Но можно попасть на фотографию вместе с кем-нибудь другим. Пущин остался в компании с Пушкиным. Чайковский потянул за собой в историю баронессу фон Мекк. Если я и вправду смогу быть нужным гению… Что же, для бездарности и это — много. Но — возможно.
Сейчас лекция кончится, я подойду к нему и начну атаку. Я должен уметь загораться чужим светом, раз нет своего, стать статистом или ассистентом, но оказаться рядом, войти в его жизнь, принадлежащую будущему, продолжающуюся в веках… Да, лекция идет к концу, вон дед Филипп собирает диапозитивы. И он, конечно, совершенно трезв, необычно в нем что-то другое. Может быть, глаза? Почему-то раньше я не замечал, что за глаза у старика, голубые нежные глаза под черными ресницами, длинными, как у девушки. Впрочем, нет, необычным дед показался не из-за глаз. Чем же еще?
Звонок не дал мне додумать до конца. Как всегда, под его трель договорил Василий Васильевич свою последнюю, как всегда четко продуманную фразу. Пора было действовать.
И я устремился по проходу между столами, чтобы перехватить Великого режиссера у выхода из аудитории.
4
Тема для беседы с ним была у меня уже заготовлена. Она, я был уверен, не могла не заинтересовать любого мыслящего человека.
— Василь Васильевич, — я запыхался, и Великий режиссер вежливо остановился, выжидая, пока я переведу дыхание. — Василий Васильевич, почему в искусстве действует правило “хорошенького понемножку”?

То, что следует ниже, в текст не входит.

Organism: Homo sapiens
Source: Enrichr library Rare Diseases AutoRIF ARCHS4 Predictions
Set type: genes associated with a disease
Resource: https://amp.pharm.mssm.edu/geneshot/

Genes (200):
SECTM1 IL6R PILRA PTAFR CD68 IL1RN STX11 VAV1 PARP12 TNIP1 LSP1 LCP1 BCL3 GPR132 PLEKHO2 IRF1 RHOG TYROBP IL10RA LCP2 TNFRSF14 CYTH1 NINJ1 VASP NCF1
PLAUR IRF7 RIN3 TMEM127 KCNQ1 SBNO2 PIK3AP1 HCK STAT5A MMP19 ADGRE2 DHX58 WIPF1 IRF5 MAPKAPK2 C1QA CD163 ADPRH TLR2 TNFAIP8 FCGRT TRAF1 SOCS3 GPSM3 PLCB2
CCRL2 MAN2B1 TCIRG1 MSC ELL PLEKHO1 NCF1B SMAP2 C3AR1 TFEB MGAT1 CSK C5AR1 GRN CD4 NOD2 PFKFB3 OSCAR MYO1G NPL NCF2 SLC2A6 PIM3 LILRB2 GBP2
IFI30 NFKB1 CEBPB FGR LITAF CD274 TICAM1 SLAMF1 IFI35 HLA-B HCLS1 LILRA6 CYBA SLAMF7 SLC43A2 C1QC NFKB2 OAS2 PIK3R5 LYN APOBR SQOR AOAH MYO9B IRF9
RELB NLRC5 OASL HLA-E PARP10 CCR1 TOM1 LILRB3 EMILIN2 CASP5 PPP1R18 ZC3H12A SIGLEC9 ICAM1 HLA-A OAS1 PARP14 LAP3 STAT6 CSF2RB LILRB4 ARHGAP27 CD53 IFIH1 EPSTI1
ELF4 TBXAS1 ISG20 SPI1 CTSH MPEG1 STXBP2 CTSS LAPTM5 EHD1 TYMP HLA-DRB1 DOCK2 CXCL16 ACSL1 SOCS1 RAPGEF1 AQP9 SIRPA OGFR PSAP GMIP CMPK2 LGALS9 FERMT3
TNFAIP2 LILRB1 TNF SUSD6 TNFRSF1B ADAM8 AP5B1 FMNL1 TLR8 UNC93B1 ARRB2 SH3BP1 MOB3C CSF1R ADORA2A RPS6KA1 ARAP1 ARHGAP30 RNF19B CTSZ ITGAX IFNGR2 PTPN6 APOL3 WAS
SLC15A3 CD14 GPR84 EFHD2 TRIM25 AMPD3 RASSF5 HELZ2 NFKBIE CD40 CYBB SIGLEC1 TAP1 LILRB5 ADA2 PRKCD THEMIS2 NCKAP1L IL4R MX2 CYTH4 NCF1C FCER1G CCR5 GRAMD1A

Gene list: Lupus nephritis
cellular component maintenance (GO:0043954)
Rattus norvegicus, miEAA, GO Annotations indirect mature

microRNAs (2):
- rno-miR-145-5p
- rno-miR-9a-5p
Gene list: Clouston syndrome
Species: Homo sapiens
Database: Enrichr library Jensen DISEASES
Set type: genes associated with a disease
Resource: http://diseases.jensenlab.org/

Genes (9):
TUBA3D, HR, EDAR, GJB3, GJB4, GJB6, GJA1, GJB2, TUBA3C
Organism: Homo sapiens
Source: ChEA3 tissue library, lymphatic
Content: genes co-expressed with the factor in samples of this tissue

Co-expressed genes (300):
ZNF556, RP11-331G2.6, IHO1, ZNF665, SLC29A4, KLHL33, MPLKIP, FMC1, SAG, CA14, CTB-134H23.3, AC073065.3, RP11-15G8.1, TSLIG3C, TMEM266, RP4-701O16.5, LRRFIP1P1, RNFT2, AC083899.1, P2RX5-TAX1BP3, LIN28A, CRX, ZNF793, RSBN1L, KLB,
SLC35E3, TSPAN10, ENSAP1, SLC52A1, TMEM236, RAD9A, DISP2, IGHVII-30-43, BCL11A, ZNF554, NANOG, RP11-1348G14.1, ZNF844, ADGRD2, PEX26, RP11-229P13.2, SNX22, ATG10, ZNF843, TRIM72, CNDP1, ABHD1, NACA4P, XXBAC-BCX105G6.12, TERB1,
ARSG, AP4S1, RMND5B, HERC2P8, LRRC57, ZBTB8B, AC110926.4, MMACHC, RP1-3E10.2, TVP23A, RP11-820K3.3, HLA-V, HERC2P5, ATP1A4, AL354828.1, RP11-208P4.1, MTCO1P25, ZNF90, ZNF713, SH2D3A, FCAR, RP5-994D16.11, ELOCP33, RP11-542E6.3, C12orf43,
RILPL1, KLF15, DEGS2, CFAP74, TCTN1, GFRAL, RP11-1099M24.7, CCDC122, CHRNA7, FUT1, RP1-182O16.1, HMGB1P12, KCNJ14, C2orf81, HMGB1P39, NPM1P8, ZNF791, RP5-837J1.1, ARMC10, RP11-344H11.5, ACTG1P9, DSE, RPL21P122, BNIP3P37, RP1-102G20.2,
RP11-820K3.2, PTMAP2, MTND2P12, RBM22P2, BLOC1S3, RPS15AP25, RPL21P75, BCAS4, CARM1LP, RP11-566K19.12, CTD-2550O8.5, MSNP1, ZNF321P, PGBD4, RP3-476K8.4, RPL21P135, FSCN3, RPLP1P11, RP11-503N18.5, HSP90AB6P, CREG2, RP11-270M14.1, PCMTD1P2, COX6B2, TMEM192,
TCF23, SEPTIN7P7, HYPK, AC012454.4, ZNF483, CFAP97D1, GOLGA6L1, RP3-340H11.2, RP5-961K14.2, CLCN3P1, YWHAQP7, RP11-339B9.1, TCEA1P3, SERBP1P3, CYP3A43, HMGB1P21, H3-5, POU5F1B, CTC-539A10.7, ZC3H8, GOSR1, GEMIN6, MPIG6B, MGC2752, BCL2L15,
RPL36A-HNRNPH2, ZNF8, RP11-691N7.6, NUGGC, HNRNPKP3, RP11-809N15.3, CATSPERG, RPL34, CTC-661I16.2, RP1-34L19.1, MPV17L, RIOK3P1, WNT2B, RPL10P1, DDX50P1, CYP4V2, RP11-666O2.5, CMB9-22P13.1, RP11-543E8.2, RP11-346I3.2, RP11-209M4.1, RPL39L, RPS23P7, ZNF570, ZFAND6P1,
RP11-473P24.2, CDHR4, HVCN1, RP3-510O8.3, CYP1A2, HSPD1P1, RP11-265D20.1, AC108039.1, OLA1P2, RP11-42O15.2, LRTOMT, C2orf80, CTC-260F20.3, OPRD1, ZNF397, AC016712.1, IAPP, ZNF99, UBE2HP1, RP11-512F24.1, IL5RA, HMGB3P11, CTD-2014N11.1, HSPD1P8, STMND1,
AIMP1P1, AGPS-DT, THAP12P2, RP3-339A18.3, FRG2, DAND5, PIN4P1, RPL32P1, SWSAP1, NOS1, PDE11A, SEC14L6, PABPC3, ERV3-1, BCL2L14, COX17, UBBP3, ZFP14, RP4-570O12.2, RP11-444B24.2, PRICKLE4, OR1X1P, RP4-775C13.1, RP11-791G16.2, RP5-836E8.1,
L2HGDH, ZDHHC24, TARDBPP1, RP11-777B9.4, PTGES3L, BSND, HSD17B13, RPS6P20, RP11-12J10.3, PPP1R2P5, TRMT9B, RPS19, MICOS10-NBL1, MTATP6P14, CFAP107, SYCP3, AC019109.1, RP11-123M21.2, METTL21A, PMCHL1, RP11-390M11.1, RPL7P54, AC092638.2, NEK5, AC010886.2,
CACNG2, RPL17P40, GDPGP1, PIP4P1, ATAD3C, RP3-417G15.1, ZNF583, NRL, TTC19, FRRS1L, DCAF13P2, MTFMT, RPS4XP20, AC005363.9, ALKBH4, NUCKS1P1, NPAP1P3, DNAAF6, PRR27, RP11-864N7.2, FRMPD1, SPINK9, AP000619.6, CTC-559E9.2, RP11-266L9.1,
RP11-153I24.5, PIPSL, SLC36A3, LDHBP1, LIPT1, LRAT, C2CD3, AL928654.7, CNNM2, MOG, SLC25A21, RP13-93L13.2, ODAPH, HMGB3P7, AC004386.4, OARD1, CHCHD3P1, FAM110D, RP11-54D18.2, PPP1R42, SNX6P1, AC004019.10, TMCO5B, ZBTB8A, RP11-359H3.1

Transcription factor: GTF2IRD2 (GTF2I repeat domain containing 2)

— То есть как это, молодой человек? — благосклонно осведомился Великий режиссер, — сформулируйте поточнее, пожалуйста.
— Очень просто. Нужны ли человечеству десять одинаковых Рембрандтов? Сотни “Ночных дозоров”?
— Наверное нет, молодой человек, вспомните, что случилось с шишкинскими “Мишками”, развешанными в тысячах столовых. Правда, тут надо, конечно, учесть и качество копий.
— А если бы один Рембрандт написал тысячи картин того же таланта, но повторяющих друг друга? Что бы с ними произошло?
— Хороший вопрос! Действительно, тут можно задуматься. Произведение искусства действует на чувства и дает информацию чувствам и уму. Но повторная доза информации — скучна, потому что не нужна.
— А мне кажется, Василий Васильевич, тут есть аналогия вот с чем. Ботинок натирает ногу не оттого, что тесен, а оттого, что он двигается относительно ноги. А когда относительного движения нет — нет и ощущения, боль оно или счастье — все равно. Нам нравится второй раз рассматривать хорошую картину, потому что за время разлуки с нею мы сами успели измениться. Если же повтор навязывается, об удовольствии и речи нет. Повторение у художника — покой у зрителя. Потому-то для искусства воспроизводимость — смерть.
— Интересная формулировка. Я бы даже сказал — интересная до очевидности. Вы ведь на третьем курсе, молодой человек? Ну конечно же, да, на третьем. Дайте-ка я на вас посмотрю… В артисты вы вряд ли годитесь. Ну да что-нибудь придумаем. Приходите-ка завтра, молодой человек, ко мне, на студию.
…Прошло полгода. Стоял сентябрь.
— Илюша, — мягко сказал Великий режиссер, — поработай, дружок, еще над этим сценарием, реши окончательно, будем мы его ставить или нет.
— Хорошо, Василий Васильевич.
— Я тебе говорил уже, что это обращение слишком длинно для рабочей обстановки, Василий, поверь мне, будет звучать столь же уважительно.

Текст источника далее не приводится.